What the task asks: Whatever follows the line containing "Source: MapMan bin assignment (PLAZA 5.0)" in the listing below should be printed exactly, along with that line itself.

################

Organism: Durio zibethinus
Source: MapMan bin assignment (PLAZA 5.0)

Genes assigned to this bin (2):
- Duzib170G0318
- Duzib205G2063

MapMan bin: Cell cycle organisation > mitosis and meiosis > meiotic recombination > meiotic double strand break initiation > meiotic topoisomerase-VI complex > component a/SPO11
Identifier: 13.3.5.2.1.1
Parent terms: is a Cell cycle organisation > mitosis and meiosis > meiotic recombination > meiotic double strand break initiation > meiotic topoisomerase-VI complex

################

Answer box:
Source: MapMan bin assignment (PLAZA 5.0)

Genes assigned to this bin (2):
- Duzib170G0318
- Duzib205G2063

MapMan bin: Cell cycle organisation > mitosis and meiosis > meiotic recombination > meiotic double strand break initiation > meiotic topoisomerase-VI complex > component a/SPO11
Identifier: 13.3.5.2.1.1
Parent terms: is a Cell cycle organisation > mitosis and meiosis > meiotic recombination > meiotic double strand break initiation > meiotic topoisomerase-VI complex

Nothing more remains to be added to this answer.